One BIG item that should be a given is proof of identity before voting. No way people who aren't registered in their voting district or who aren't U.S. citizens should even get close to a voting machine.
Yep. My precinct used electronic voting machines for the first time in the recent primary. I kept thinking the whole time I was voting how easy it would be to alter the results if you have the knowledge and the right access. At the very least the voter should get a receipt showing who they voted for.
I am a district official for the local county board of elections; I've worked the polls for going on twenty years now. We used touch screen electronic machines for the first time this primary cycle.
When the machine is first set up in the morning it automatically prints out a hard copy of what is recorded on it (like reading a cash register before opening for business); the four officials in the district verify that it was all zeros, then sign the copy for the district records.
At the closing of the polls, it again prints out a copy with the vote totals as it locks the machine from further entries. We all sign it to verify that it came from that machine.
Unlike the Florida "vote-a-matic", the RAT operatives can't get one of these into their car trunk!

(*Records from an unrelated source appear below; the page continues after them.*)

Phosphatidylserine decarboxylase (n-C16:0) | 2 H+ + phosphatidylserine dihexadecanoyl ⇌ CO2 + phosphatidylethanolamine dihexadecanoyl | cytosol | 4.1.1.65 | RVAN_RS12035 | -
Lysophospholipase L1 (2-acylglycerophosphoglycerol, n-C16:1) (periplasm) | H2O + 1-Acyl-sn-glycero-3-phosphoglycerol hexadec-9-enoyl ⇌ H+ + Glycerophosphoglycerol + hexadecenoate | cytosol | 3.1.1.5 | RVAN_RS13165 or RVAN_RS01685 | -
Lysophospholipase L2 (2-acylglycerophosphoglycerol, n-C12:0) | H2O + 2-Acyl-sn-glycero-3-phosphoglycerol dodecanoyl ⇌ H+ + ddca + Glycerophosphoglycerol | cytosol | 3.1.1.5 | RVAN_RS13165 or RVAN_RS01685 | -
Lysophospholipase L1 (2-acylglycerophosphoethanolamine, n-C12:0) (periplasm) | H2O + 1-Acyl-sn-glycero-3-phosphoethanolamine dodecanoyl ⇌ H+ + Glycerophosphoethanolamine + ddca | cytosol | 3.1.1.5 | RVAN_RS13165 or RVAN_RS01685 | -
Lysophospholipase L2 (2-acylglycerophosphoethanolamine, n-C18:1) | H2O + 2-Acyl-sn-glycero-3-phosphoethanolamine octadec-11-enoyl ⇌ H+ + Glycerophosphoethanolamine + octadecenoate | cytosol | 3.1.1.5 | RVAN_RS13165 or RVAN_RS01685 | -
Lysophospholipase L2 (2-acylglycerophosphoethanolamine, n-C14:0) | H2O + 2-Acyl-sn-glycero-3-phosphoethanolamine tetradecanoyl ⇌ H+ + Glycerophosphoethanolamine + Myristic acid | cytosol | 3.1.1.5 | RVAN_RS13165 or RVAN_RS01685 | -
Lysophospholipase L2 (2-acylglycerophosphoethanolamine, n-C18:0) | H2O + 2-Acyl-sn-glycero-3-phosphoethanolamine (n-C18:0) ⇌ H+ + Glycerophosphoethanolamine + ocdca | cytosol | 3.1.1.5 | RVAN_RS13165 or RVAN_RS01685 | -
Lysophospholipase L1 (2-acylglycerophosphoethanolamine, n-C14:0) (periplasm) | H2O + 1-Acyl-sn-glycero-3-phosphoethanolamine tetradecanoyl ⇌ H+ + Glycerophosphoethanolamine + Myristic acid | cytosol | 3.1.1.5 | RVAN_RS13165 or RVAN_RS01685 | -
Lysophospholipase L1 (2-acylglycerophosphoethanolamine, n-C16:0) (periplasm) | H2O + 1-Acyl-sn-glycero-3-phosphoethanolamine hexadecanoyl ⇌ H+ + Palmitate + Glycerophosphoethanolamine | cytosol | 3.1.1.5 | RVAN_RS13165 or RVAN_RS01685 | -
Lysophospholipase L1 (2-acylglycerophosphoglycerol, n-C16:0) (periplasm) | H2O + 1-Acyl-sn-glycero-3-phosphoglycerol hexadecanoyl ⇌ H+ + Palmitate + Glycerophosphoglycerol | cytosol | 3.1.1.5 | RVAN_RS13165 or RVAN_RS01685 | -
Lysophospholipase L2 (2-acylglycerophosphoglycerol, n-C16:0) | H2O + 2-Acyl-sn-glycero-3-phosphoglycerol hexadecanoyl ⇌ H+ + Palmitate + Glycerophosphoglycerol | cytosol | 3.1.1.5 | RVAN_RS13165 or RVAN_RS01685 | -
Lysophospholipase L1 (2-acylglycerophosphoglycerol, n-C18:0) (periplasm) | H2O + 1-Acyl-sn-glycero-3-phosphoglycerol octadecanoyl ⇌ H+ + ocdca + Glycerophosphoglycerol | cytosol | 3.1.1.5 | RVAN_RS13165 or RVAN_RS01685 | -
Lysophospholipase L2 (2-acylglycerophosphoglycerol, n-C18:0) | H2O + 2-Acyl-sn-glycero-3-phosphoglycerol octadecanoyl ⇌ H+ + ocdca + Glycerophosphoglycerol | cytosol | 3.1.1.5 | RVAN_RS13165 or RVAN_RS01685 | -
Lysophospholipase L1 (2-acylglycerophosphoglycerol, n-C14:1) (periplasm) | H2O + 1-Acyl-sn-glycero-3-phosphoglycerol tetradec-7-enoyl ⇌ H+ + Glycerophosphoglycerol + tetradecenoate | cytosol | 3.1.1.5 | RVAN_RS13165 or RVAN_RS01685 | -
Lysophospholipase L2 (2-acylglycerophosphoglycerol, n-C14:0) | H2O + 2-Acyl-sn-glycero-3-phosphoglycerol tetradecanoyl ⇌ H+ + Glycerophosphoglycerol + Myristic acid | cytosol | 3.1.1.5 | RVAN_RS13165 or RVAN_RS01685 | -
Lysophospholipase L2 (2-acylglycerophosphoglycerol, n-C18:1) | H2O + 2-Acyl-sn-glycero-3-phosphoglycerol octadec-11-enoyl ⇌ H+ + Glycerophosphoglycerol + octadecenoate | cytosol | 3.1.1.5 | RVAN_RS13165 or RVAN_RS01685 | -
Lysophospholipase L1 (2-acylglycerophosphoglycerol, n-C12:0) (periplasm) | H2O + 1-Acyl-sn-glycero-3-phosphoglycerol dodecanoyl ⇌ H+ + ddca + Glycerophosphoglycerol | cytosol | 3.1.1.5 | RVAN_RS13165 or RVAN_RS01685 | -
Lysophospholipase L1 (2-acylglycerophosphoglycerol, n-C14:0) (periplasm) | H2O + 1-Acyl-sn-glycero-3-phosphoglycerol tetradecanoyl ⇌ H+ + Glycerophosphoglycerol + Myristic acid | cytosol | 3.1.1.5 | RVAN_RS13165 or RVAN_RS01685 | -
Lysophospholipase L1 (2-acylglycerophosphoglycerol, n-C18:1) (periplasm) | H2O + 1-Acyl-sn-glycero-3-phosphoglycerol octadec-11-enoyl ⇌ H+ + Glycerophosphoglycerol + octadecenoate | cytosol | 3.1.1.5 | RVAN_RS13165 or RVAN_RS01685 | -
Lysophospholipase L2 (2-acylglycerophosphoglycerol, n-C16:1) | H2O + 2-Acyl-sn-glycero-3-phosphoglycerol hexadec-9-enoyl ⇌ H+ + Glycerophosphoglycerol + hexadecenoate | cytosol | 3.1.1.5 | RVAN_RS13165 or RVAN_RS01685 | -
Lysophospholipase L2 (2-acylglycerophosphoethanolamine, n-C16:1) | H2O + 2-Acyl-sn-glycero-3-phosphoethanolamine hexadec-9-enoyl ⇌ H+ + Glycerophosphoethanolamine + hexadecenoate | cytosol | 3.1.1.5 | RVAN_RS13165 or RVAN_RS01685 | -
Lysophospholipase L1 (2-acylglycerophosphoethanolamine, n-C14:1) (periplasm) | H2O + 1-Acyl-sn-glycero-3-phosphoethanolamine tetradec-7-enoyl ⇌ H+ + Glycerophosphoethanolamine + tetradecenoate | cytosol | 3.1.1.5 | RVAN_RS13165 or RVAN_RS01685 | -
1-tetradec-7-enoyl-sn-glycerol 3-phosphate O-acyltransferase (n-C14:1) | H+ + Tetradecenoyl-ACP + 1-tetradec-7-enoyl-sn-glycerol 3-phosphate → ACP + 1,2-ditetradec-7-enoyl-sn-glycerol 3-phosphate | cytosol | 2.3.1.51 | RVAN_RS05925 | -
CDP-diacylglycerol synthetase (n-C14:1) | CTP + 1,2-ditetradec-7-enoyl-sn-glycerol 3-phosphate ⇌ PPi + H+ + CDP-1,2-ditetradec-7-enoylglycerol | cytosol | 2.7.7.41 | RVAN_RS10045 | -
Phosphatidylserine syntase (n-C14:1) | L-Serine + CDP-1,2-ditetradec-7-enoylglycerol → CMP + 2 H+ + phosphatidylserine ditetradec-7-enoyl | cytosol | 2.7.8.8 | RVAN_RS12030 | -
Phosphatidylserine decarboxylase (n-C14:1) | 2 H+ + phosphatidylserine ditetradec-7-enoyl ⇌ CO2 + phosphatidylethanolamine ditetradec-7-enoyl | cytosol | 4.1.1.65 | RVAN_RS12035 | -
1-octadecanoyl-sn-glycerol 3-phosphate O-acyltransferase (n-C18:0) | 2 H+ + Octadecanoyl-ACP + 1-octadecanoyl-sn-glycerol 3-phosphate → ACP + 1,2-dioctadecanoyl-sn-glycerol 3-phosphate | cytosol | 2.3.1.51 | RVAN_RS05925 | -
CDP-diacylglycerol synthetase (n-C18:0) | CTP + 1,2-dioctadecanoyl-sn-glycerol 3-phosphate ⇌ PPi + H+ + CDP-1,2-dioctadecanoylglycerol | cytosol | 2.7.7.41 | RVAN_RS10045 | -
Phosphatidylserine syntase (n-C18:0) | L-Serine + CDP-1,2-dioctadecanoylglycerol → CMP + 2 H+ + phosphatidylserine dioctadecanoyl | cytosol | 2.7.8.8 | RVAN_RS12030 | -
Phosphatidylserine decarboxylase (n-C18:0) | 2 H+ + phosphatidylserine dioctadecanoyl ⇌ CO2 + phosphatidylethanolamine dioctadecanoyl | cytosol | 4.1.1.65 | RVAN_RS12035 | -
Lysophospholipase L2 (2-acylglycerophosphoglycerol, n-C14:1) | H2O + 2-Acyl-sn-glycero-3-phosphoglycerol tetradec-7-enoyl → H+ + Glycerophosphoglycerol + tetradecenoate | cytosol | 3.1.1.5 | RVAN_RS13165 or RVAN_RS01685 | -
Lysophospholipase L2 (2-acylglycerophosphoethanolamine, n-C14:1) | H2O + 2-Acyl-sn-glycero-3-phosphoethanolamine tetradec-7-enoyl → H+ + Glycerophosphoethanolamine + tetradecenoate | cytosol | 3.1.1.5 | RVAN_RS13165 or RVAN_RS01685 | -
Lysophospholipase L1 (2-acylglycerophosphoethanolamine, n-C18:0) (periplasm) | H2O + H+ + L-2-Lysophosphatidylethanolamine → Glycerophosphoethanolamine + ocdca | cytosol | 3.1.1.5 | RVAN_RS13165 or RVAN_RS01685 | -
Lysophospholipase L2 (2-acylglycerophosphotidate, n-C14:1) | H2O + 2-tetradec-7-enoyl-sn-glycerol 3-phosphate → 2 H+ + Glycerol-3-phosphate + tetradecenoate | cytosol | 3.1.1.5 | RVAN_RS13165 or RVAN_RS01685 | -

Subsystem: Glycerophospholipid metabolism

here's what were talking about.....an example of their legal team:
John Boyd, Esq., Freedman, Boyd, Daniels, Hollander, Goldberg & Cline, Albuquerque, New Mexico. Mr. Boyd has been practicing civil rights litigation, first amendment litigation, constitutional law and election law in Albuquerque for over 25 years. Mr. Boyd represented the Democratic Party of New Mexico in the voter i.d. litigation that preceded the 2004 election and has participated on behalf of Democrats in redistricting litigation. He has handled a number of cases as a cooperating attorney with the ACLU. He and his partner, Nancy Hollander, are currently representing the Santa Fe-based Uniao Do Vegetal in its free exercise of religion law suit which is now pending before the United States Supreme Court.
Yes, but you then have to buy two systems instead of one. Every school kid in America back to the 1960's (50's?) has experience with a color-in-the-circle test (or close variant thereof). It isn't rocket science; it would work even in Palm Beach County, FL. I question the expense of buying the fancy PC's with all the controls required to be certified simply to print out the exact same thing to then feed into the sensing station. While your way gives those cities that spent the big bucks for touch screen to "salvage" part of their investment, that's throwing good money after bad.